When a developer begins evaluating a piece of land, the first steps usually include a high‑level feasibility review. At this stage, both the developer and their design team look at the big‑ticket items: transportation access, roadway impacts, utility availability, and whether the site can physically support the intended project. They may even look into phase one environmental assessments and perform a title search. These are essential — but they’re not the whole picture.
There’s a third water utility beyond water and sewer that consistently gets overlooked, and ignoring it can create major liability issues down the road: this utility is stormwater. Often, stormwater isn’t even evaluated as a utility but it should be. You need to know that receiving drainage structures are within reach, what is their capacity, and what drainage improvements will be needed.
To understand this, you have to look not only at the site itself, but also beyond the property line.
Public Data vs. Survey Data: Two Different Tools, Two Different Purposes
Before a developer invests in a full boundary and topographic survey, the design team typically relies on publicly available, open‑source data to perform early screening. These tools are incredibly valuable — but they’re not precise enough to replace field verification.
Common Open‑Source / Public Data sources include:
– The National Map (USGS)
– State GIS portals
– LiDAR‑based elevation datasets
– FEMA flood maps
– Soils Maps from NRCS
– County parcel viewers and GIS
These help the team:
– Understand general terrain
– Identify watershed boundaries
– Spot potential outfall locations
– Evaluate access to water, sewer, and telecom
– Review surrounding roadway networks
But these datasets are screening tools, not design tools. They’re somewhat adequate for early feasibility but not reliable enough to understand real‑world drainage behavior.
Survey Data
A formal topographic survey — usually completed after feasibility and sometimes after property is already purchased — provides:
– Accurate spot elevations
– Located utilities
– Surface features
– Drainage structures
– Easements and right‑of‑way limits
Surveys are far more precise and reveal information that isn’t always available publicly, but even survey data has its limitations. And one of the biggest sources of misunderstanding comes from how survey surfaces are modeled.
What a TIN Surface Really Is — And Why It Can Mislead You
A TIN surface (Triangulated Irregular Network) is a digital terrain model created by connecting surveyed points with triangles. It’s a powerful tool, but it has inherent limitations:
– It only represents the points the surveyor collected.
– If a gully, ditch, or erosional feature wasn’t shot, the TIN won’t show it.
– Vegetation or debris can cause the TIN to “smooth over” the real ground.

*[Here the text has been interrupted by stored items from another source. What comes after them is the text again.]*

vha-7, R74.8, sec-8, btbd-10, Y48A6C.4, T01H3.7, nmat-2, snpc-3.4, F55A11.1, C09G5.7, W09C3.3, taf-8, pqn-59, W04C9.6, bath-44, ttc-5, pas-6, clh-5, R74.11, W03F9.1, fbxa-117, R04F11.5, rps-29, cox-14, T07C4.3,
E01A2.9, rsa-2, lin-9, mom-2, K07C10.t1, hop-1, hpr-17, letm-1, clu-1, F25D7.11, snpc-3.2, puf-7, nrde-2, M03D4.78, daf-2, gei-14, mes-2, F07F6.7, pgl-2, dcaf-1, Y48G1C.12, rpl-18A, mir-35, mrck-1, sls-2.17,
21ur-13828, ZK265.10, W05F2.3, F43G6.3, figl-1, F35C11.5, rps-20, hxk-3, dot-1.1, sec-61.A, coh-4, cct-8, dnsn-1, C51F7.3, rpl-35A, pabp-2, pid-5, rpl-35, lin-7, F14D2.8, Y51H7C.3, Y23H5B.7, T21B10.4, znf-236, nstp-10,
coa-7, maa-1, gon-4, C56C10.14, ZK994.t2, ccch-3, cct-5, C14C11.7, math-31, aldo-2, lotr-1, mes-6, F14B4.t1, atm-1, snr-3, tag-77, Y14H12B.1, C36A4.4, ZK897.2, H14E04.2, hcp-6, mdt-22, hrde-1, 21ur-12279, W08E12.7,
gpd-4, fipp-1, F10G7.9, csr-1, Y38F2AR.16, snpn-1, dnpp-1, aka-1, gcna-1, sas-4, Y69A2AR.18, T11G6.5, uba-2, F25D7.9, K07C10.2, ran-4, H14A12.3, prdx-2, WBGene00022116, T02E1.9, K05C4.4, Y41D4A.4, acdh-13, dhs-8, F59C6.18,
ptpn-22, C47E8.4, syx-5, F59E12.14, plk-1, C26D10.4, C13B4.1, lep-2, mca-3, C26C6.14, mrpl-12, iscu-1, plrg-1, hmg-12, bath-7, polk-1, ivph-3, imb-2, W09C3.4, W06B4.1, fog-2, D1086.5, btb-20, dnc-3, scav-3,
K07C10.5, K09H11.16, F36A2.7, ecps-2, atg-4.1, gfat-2, R05H5.3, C48B4.7, linc-44, 21ur-14981, mir-36, slc-25A42, K05F1.6, rpn-6.2, cwf-19L2, Y65B4BL.4, F22B7.t2, mrps-21, Y55F3BR.17, rbg-2, Y52E8A.2, F38B7.13, syp-6, R06C7.2, chst-1,
ZK484.10, rpl-3, nfi-1, tra-1, smi-1, mir-37, rpoa-2, Y110A2AR.1, F52C9.t1, R10E4.9, B0250.7, K10H10.11, usp-50, unc-40, rpa-1, T27E9.2, W06D4.3, nasp-2, algn-5, rpn-2, frl-1, F09E5.9, ZK994.7, cbd-1, C18A3.14,
icln-1, Y75B8A.23, B0511.19, T22C1.12, fbf-2, H09I01.2, sls-2.7, F11A10.5, T24B8.12, acl-8, C10G11.12, C16A3.11, 21ur-9710, mog-4, Y24D9A.10, his-74, Y48G1BM.8, far-4, F10E9.7, scpr-1, dohh-1, rfp-1, kdin-1, smg-1, syp-1,
T15B12.t1, ZK1127.5, C14B9.15, sup-6, H36N01.1, 21ur-13979, Y82E9BR.27, intk-1, W01G7.4, gpr-2, glh-2, attf-3, aps-3, wago-1, hel-1, cox-5A, Y6D1A.1

Factor: lsl-1 (C2H2-type domain-containing protein)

– Small but important drainage paths can disappear entirely.
In other words:
A TIN surface is a mathematical approximation of the land — not the land itself.
This is why both developers and design teams must treat TIN surfaces as helpful tools, not absolute truth.
Why a Site Visit Is Non‑Negotiable
In a previous blog, the focus was on what you can discover on the site that the survey missed. This time, the emphasis shifts to what’s happening beyond the property line.
A site visit reveals:
– Unmapped gullies
– Blocked or damaged culverts
– Informal drainage paths created by years of runoff
– Downstream erosion
– Utility conflicts
– Real‑world flow patterns that contradict the TIN
No dataset — public or surveyed — can replace physically walking the land and seeing where the water actually goes.
Look Beyond the Boundary: Where Does Your Water Go?
A proper feasibility study must include a downstream assessment. It’s not enough to know where stormwater leaves your site; you must understand what happens after it does. I always tell my team to start at the outfalls and determine what is downstream and how the changes to the site or land upstream will affect the drainage. Look for risks at the outfalls is my main message to team members when discussing stormwater drainage patterns.
Key questions for developers and their design teams include:
– Where are the outfalls located?
– Are you discharging onto someone else’s property?
– What condition are the downstream channels in?
– How far does runoff travel before reaching a regulated waterbody?
– Can the downstream system handle additional peak flow?
– Even if peak rates are controlled, will added volume cause problems?
Most states regulate peak discharge rates, but volume control is often not required. That gap can create real‑world impacts even when a design is technically compliant with regulations. Every engineer is taught in university that meeting the regulatory standards is not enough to protect themselves from professional liability. This is especially true with stormwater.
Why This Matters for Developers and Their Design Team
Stormwater isn’t just a design detail — it’s a risk factor. If downstream systems fail because of increased runoff from your project, the liability can land squarely on the developer or project engineer, or both.
By incorporating downstream analysis into the earliest stages of feasibility, developers and their design teams can:
– Avoid purchasing land with hidden drainage liabilities
– Prevent costly redesigns
– Reduce conflicts with neighbors
– Improve permitting outcomes
– Build more resilient, responsible projects
The Bottom Line
A site feasibility study isn’t complete unless it looks both inward and outward. Understanding the downstream impacts of your project is just as important as evaluating the site itself.
With the right combination of:
– Open‑source data
– Survey data
– Utility research
– Transportation considerations
– And most importantly, a thorough site walk
…developers and their design teams can make informed decisions and avoid surprises that surface too late in the process.